*Available data*
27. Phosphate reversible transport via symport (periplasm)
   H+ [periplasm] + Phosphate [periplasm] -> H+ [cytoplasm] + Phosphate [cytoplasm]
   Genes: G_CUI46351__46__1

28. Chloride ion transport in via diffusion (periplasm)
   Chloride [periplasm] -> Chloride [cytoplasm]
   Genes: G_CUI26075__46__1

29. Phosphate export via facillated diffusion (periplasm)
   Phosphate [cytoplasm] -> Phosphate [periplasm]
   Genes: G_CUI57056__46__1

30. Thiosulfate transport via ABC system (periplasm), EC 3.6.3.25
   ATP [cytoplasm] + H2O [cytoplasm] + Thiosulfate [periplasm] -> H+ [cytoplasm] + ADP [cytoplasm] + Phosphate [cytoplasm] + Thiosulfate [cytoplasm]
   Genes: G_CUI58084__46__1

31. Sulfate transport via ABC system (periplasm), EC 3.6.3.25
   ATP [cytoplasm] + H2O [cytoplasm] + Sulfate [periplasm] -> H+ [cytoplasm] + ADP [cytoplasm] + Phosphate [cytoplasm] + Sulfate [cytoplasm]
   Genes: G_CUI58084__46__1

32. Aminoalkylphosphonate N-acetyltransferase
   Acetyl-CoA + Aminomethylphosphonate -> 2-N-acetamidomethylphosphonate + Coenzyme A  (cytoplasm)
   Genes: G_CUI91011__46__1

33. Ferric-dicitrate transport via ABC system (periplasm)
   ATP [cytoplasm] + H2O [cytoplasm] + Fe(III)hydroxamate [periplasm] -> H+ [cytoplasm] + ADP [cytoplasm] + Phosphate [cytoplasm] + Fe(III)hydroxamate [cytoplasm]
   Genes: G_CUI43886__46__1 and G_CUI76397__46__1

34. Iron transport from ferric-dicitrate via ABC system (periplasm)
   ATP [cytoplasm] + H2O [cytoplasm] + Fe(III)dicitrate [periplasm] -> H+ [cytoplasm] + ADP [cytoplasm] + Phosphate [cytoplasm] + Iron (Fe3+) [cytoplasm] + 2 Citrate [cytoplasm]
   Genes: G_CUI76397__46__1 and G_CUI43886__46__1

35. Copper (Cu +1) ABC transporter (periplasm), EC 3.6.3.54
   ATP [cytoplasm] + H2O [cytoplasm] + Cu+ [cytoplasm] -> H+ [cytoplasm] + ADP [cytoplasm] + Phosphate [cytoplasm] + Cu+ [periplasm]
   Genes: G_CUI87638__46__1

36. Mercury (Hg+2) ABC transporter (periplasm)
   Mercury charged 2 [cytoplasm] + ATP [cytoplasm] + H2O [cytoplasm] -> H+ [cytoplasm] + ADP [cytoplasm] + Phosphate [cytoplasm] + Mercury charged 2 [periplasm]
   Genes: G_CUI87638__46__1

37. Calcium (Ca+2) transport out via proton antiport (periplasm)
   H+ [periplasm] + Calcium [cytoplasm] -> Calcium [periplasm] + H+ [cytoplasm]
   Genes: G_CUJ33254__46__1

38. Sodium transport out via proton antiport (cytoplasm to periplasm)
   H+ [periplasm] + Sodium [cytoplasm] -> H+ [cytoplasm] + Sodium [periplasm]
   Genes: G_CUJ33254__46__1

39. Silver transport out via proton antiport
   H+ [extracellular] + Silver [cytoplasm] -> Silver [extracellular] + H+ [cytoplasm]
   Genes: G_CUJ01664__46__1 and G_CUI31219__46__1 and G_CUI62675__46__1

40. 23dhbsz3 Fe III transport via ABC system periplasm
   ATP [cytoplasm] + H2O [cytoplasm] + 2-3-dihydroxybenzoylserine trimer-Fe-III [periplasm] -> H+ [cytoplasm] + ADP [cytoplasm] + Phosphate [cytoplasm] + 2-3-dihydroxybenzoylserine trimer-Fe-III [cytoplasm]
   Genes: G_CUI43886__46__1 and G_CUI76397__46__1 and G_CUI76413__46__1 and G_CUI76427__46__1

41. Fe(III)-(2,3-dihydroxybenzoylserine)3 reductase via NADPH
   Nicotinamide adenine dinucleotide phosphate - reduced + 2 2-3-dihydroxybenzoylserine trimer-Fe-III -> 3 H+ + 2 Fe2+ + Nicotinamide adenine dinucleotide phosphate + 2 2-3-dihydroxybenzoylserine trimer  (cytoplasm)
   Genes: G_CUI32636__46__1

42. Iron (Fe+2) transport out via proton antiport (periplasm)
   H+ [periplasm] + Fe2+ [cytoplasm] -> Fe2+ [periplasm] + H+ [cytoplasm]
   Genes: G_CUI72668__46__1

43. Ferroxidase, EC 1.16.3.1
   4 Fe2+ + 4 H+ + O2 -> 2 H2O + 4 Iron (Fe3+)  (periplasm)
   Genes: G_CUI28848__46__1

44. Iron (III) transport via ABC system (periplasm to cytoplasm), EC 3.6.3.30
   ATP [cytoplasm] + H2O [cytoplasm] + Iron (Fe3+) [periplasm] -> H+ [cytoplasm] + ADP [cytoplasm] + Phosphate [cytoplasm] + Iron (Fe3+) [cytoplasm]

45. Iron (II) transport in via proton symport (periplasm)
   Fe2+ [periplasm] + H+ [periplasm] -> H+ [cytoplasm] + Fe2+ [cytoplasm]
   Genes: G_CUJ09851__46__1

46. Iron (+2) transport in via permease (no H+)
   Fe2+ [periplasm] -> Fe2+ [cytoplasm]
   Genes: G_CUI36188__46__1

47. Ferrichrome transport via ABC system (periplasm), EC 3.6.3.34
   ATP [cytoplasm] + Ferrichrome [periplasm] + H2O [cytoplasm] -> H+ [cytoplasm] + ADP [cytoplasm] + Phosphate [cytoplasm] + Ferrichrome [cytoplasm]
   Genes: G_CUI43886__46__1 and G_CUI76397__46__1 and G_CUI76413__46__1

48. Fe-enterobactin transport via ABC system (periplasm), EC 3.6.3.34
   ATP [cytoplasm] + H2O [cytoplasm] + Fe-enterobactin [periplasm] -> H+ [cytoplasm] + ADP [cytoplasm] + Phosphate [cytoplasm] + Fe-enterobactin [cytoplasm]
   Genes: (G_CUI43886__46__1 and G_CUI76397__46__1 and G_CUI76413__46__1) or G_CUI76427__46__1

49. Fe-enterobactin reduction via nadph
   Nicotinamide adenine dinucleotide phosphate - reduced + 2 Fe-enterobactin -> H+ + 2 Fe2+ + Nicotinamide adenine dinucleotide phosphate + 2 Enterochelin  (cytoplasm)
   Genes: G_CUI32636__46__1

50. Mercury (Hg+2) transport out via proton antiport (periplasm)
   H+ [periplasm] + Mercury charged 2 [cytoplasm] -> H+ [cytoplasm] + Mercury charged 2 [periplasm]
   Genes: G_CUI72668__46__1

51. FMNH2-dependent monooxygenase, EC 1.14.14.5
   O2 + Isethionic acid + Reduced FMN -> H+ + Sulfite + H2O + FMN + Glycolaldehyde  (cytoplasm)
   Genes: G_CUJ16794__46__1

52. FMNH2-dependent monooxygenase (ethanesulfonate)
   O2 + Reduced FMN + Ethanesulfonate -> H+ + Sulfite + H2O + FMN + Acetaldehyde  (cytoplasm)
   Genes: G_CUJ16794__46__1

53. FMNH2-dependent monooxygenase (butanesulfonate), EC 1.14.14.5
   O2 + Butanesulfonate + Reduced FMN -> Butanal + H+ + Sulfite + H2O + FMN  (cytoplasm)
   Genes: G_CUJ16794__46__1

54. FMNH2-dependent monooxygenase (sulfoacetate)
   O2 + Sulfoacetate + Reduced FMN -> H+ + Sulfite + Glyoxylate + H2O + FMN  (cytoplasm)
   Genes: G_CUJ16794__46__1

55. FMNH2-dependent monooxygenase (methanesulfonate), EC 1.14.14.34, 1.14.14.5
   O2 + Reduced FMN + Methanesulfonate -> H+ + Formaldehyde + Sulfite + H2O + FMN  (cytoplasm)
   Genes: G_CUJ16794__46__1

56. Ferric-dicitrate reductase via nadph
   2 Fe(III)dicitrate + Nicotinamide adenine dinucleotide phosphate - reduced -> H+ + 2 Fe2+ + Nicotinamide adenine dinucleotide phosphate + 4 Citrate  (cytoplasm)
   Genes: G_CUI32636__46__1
---
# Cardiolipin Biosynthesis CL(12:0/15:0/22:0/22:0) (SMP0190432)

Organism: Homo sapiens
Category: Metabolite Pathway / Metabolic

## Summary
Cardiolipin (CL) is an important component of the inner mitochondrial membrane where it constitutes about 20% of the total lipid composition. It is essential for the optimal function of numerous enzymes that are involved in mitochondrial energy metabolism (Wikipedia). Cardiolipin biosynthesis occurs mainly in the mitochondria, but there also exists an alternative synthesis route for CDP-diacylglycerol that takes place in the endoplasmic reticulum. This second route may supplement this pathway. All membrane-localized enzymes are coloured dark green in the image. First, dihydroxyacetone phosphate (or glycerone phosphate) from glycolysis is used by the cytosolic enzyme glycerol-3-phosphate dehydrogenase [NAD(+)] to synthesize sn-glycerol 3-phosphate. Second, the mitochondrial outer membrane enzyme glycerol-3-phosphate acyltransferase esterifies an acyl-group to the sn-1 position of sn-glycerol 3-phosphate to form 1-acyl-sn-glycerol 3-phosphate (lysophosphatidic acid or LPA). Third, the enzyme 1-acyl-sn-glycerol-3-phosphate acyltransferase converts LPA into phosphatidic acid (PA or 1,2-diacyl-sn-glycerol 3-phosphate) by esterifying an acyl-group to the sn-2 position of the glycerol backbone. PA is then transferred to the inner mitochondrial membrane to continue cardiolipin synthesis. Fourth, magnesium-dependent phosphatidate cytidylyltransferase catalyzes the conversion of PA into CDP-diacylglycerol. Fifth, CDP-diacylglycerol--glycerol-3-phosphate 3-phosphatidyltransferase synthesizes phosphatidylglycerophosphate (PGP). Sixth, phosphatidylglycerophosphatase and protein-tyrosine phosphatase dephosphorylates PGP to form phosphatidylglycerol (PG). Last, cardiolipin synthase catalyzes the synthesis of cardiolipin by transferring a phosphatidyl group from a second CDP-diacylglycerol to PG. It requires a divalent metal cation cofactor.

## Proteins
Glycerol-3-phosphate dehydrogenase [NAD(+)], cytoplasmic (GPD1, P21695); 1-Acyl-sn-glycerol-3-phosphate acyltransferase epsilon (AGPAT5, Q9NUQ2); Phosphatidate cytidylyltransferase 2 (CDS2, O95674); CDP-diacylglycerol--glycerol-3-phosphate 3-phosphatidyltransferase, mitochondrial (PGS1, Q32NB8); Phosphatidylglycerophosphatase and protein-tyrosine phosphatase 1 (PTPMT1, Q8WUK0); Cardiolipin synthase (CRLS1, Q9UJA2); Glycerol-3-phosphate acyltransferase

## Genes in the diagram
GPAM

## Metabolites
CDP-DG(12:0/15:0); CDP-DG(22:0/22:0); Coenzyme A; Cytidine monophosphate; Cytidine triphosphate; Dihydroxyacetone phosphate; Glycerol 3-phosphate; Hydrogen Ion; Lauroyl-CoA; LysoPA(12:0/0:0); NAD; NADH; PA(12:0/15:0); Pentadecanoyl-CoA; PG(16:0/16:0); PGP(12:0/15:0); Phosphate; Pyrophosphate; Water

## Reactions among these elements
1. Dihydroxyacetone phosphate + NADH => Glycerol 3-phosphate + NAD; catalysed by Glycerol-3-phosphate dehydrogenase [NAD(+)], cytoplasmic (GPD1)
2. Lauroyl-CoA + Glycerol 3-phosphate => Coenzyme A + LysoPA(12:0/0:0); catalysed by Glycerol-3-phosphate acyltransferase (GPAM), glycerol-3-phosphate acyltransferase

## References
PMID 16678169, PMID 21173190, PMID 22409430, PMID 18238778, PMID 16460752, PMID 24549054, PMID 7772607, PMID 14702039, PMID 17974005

*Instructions to follow*
Go to the line with "Genes: G_CUJ01664__46__1 and" in the entries above and repeat every line from there through the line with "46. Iron (+2)", exactly and with no other text.

*Answer*
   Genes: G_CUJ01664__46__1 and G_CUI31219__46__1 and G_CUI62675__46__1

40. 23dhbsz3 Fe III transport via ABC system periplasm
   ATP [cytoplasm] + H2O [cytoplasm] + 2-3-dihydroxybenzoylserine trimer-Fe-III [periplasm] -> H+ [cytoplasm] + ADP [cytoplasm] + Phosphate [cytoplasm] + 2-3-dihydroxybenzoylserine trimer-Fe-III [cytoplasm]
   Genes: G_CUI43886__46__1 and G_CUI76397__46__1 and G_CUI76413__46__1 and G_CUI76427__46__1

41. Fe(III)-(2,3-dihydroxybenzoylserine)3 reductase via NADPH
   Nicotinamide adenine dinucleotide phosphate - reduced + 2 2-3-dihydroxybenzoylserine trimer-Fe-III -> 3 H+ + 2 Fe2+ + Nicotinamide adenine dinucleotide phosphate + 2 2-3-dihydroxybenzoylserine trimer  (cytoplasm)
   Genes: G_CUI32636__46__1

42. Iron (Fe+2) transport out via proton antiport (periplasm)
   H+ [periplasm] + Fe2+ [cytoplasm] -> Fe2+ [periplasm] + H+ [cytoplasm]
   Genes: G_CUI72668__46__1

43. Ferroxidase, EC 1.16.3.1
   4 Fe2+ + 4 H+ + O2 -> 2 H2O + 4 Iron (Fe3+)  (periplasm)
   Genes: G_CUI28848__46__1

44. Iron (III) transport via ABC system (periplasm to cytoplasm), EC 3.6.3.30
   ATP [cytoplasm] + H2O [cytoplasm] + Iron (Fe3+) [periplasm] -> H+ [cytoplasm] + ADP [cytoplasm] + Phosphate [cytoplasm] + Iron (Fe3+) [cytoplasm]

45. Iron (II) transport in via proton symport (periplasm)
   Fe2+ [periplasm] + H+ [periplasm] -> H+ [cytoplasm] + Fe2+ [cytoplasm]
   Genes: G_CUJ09851__46__1

46. Iron (+2) transport in via permease (no H+)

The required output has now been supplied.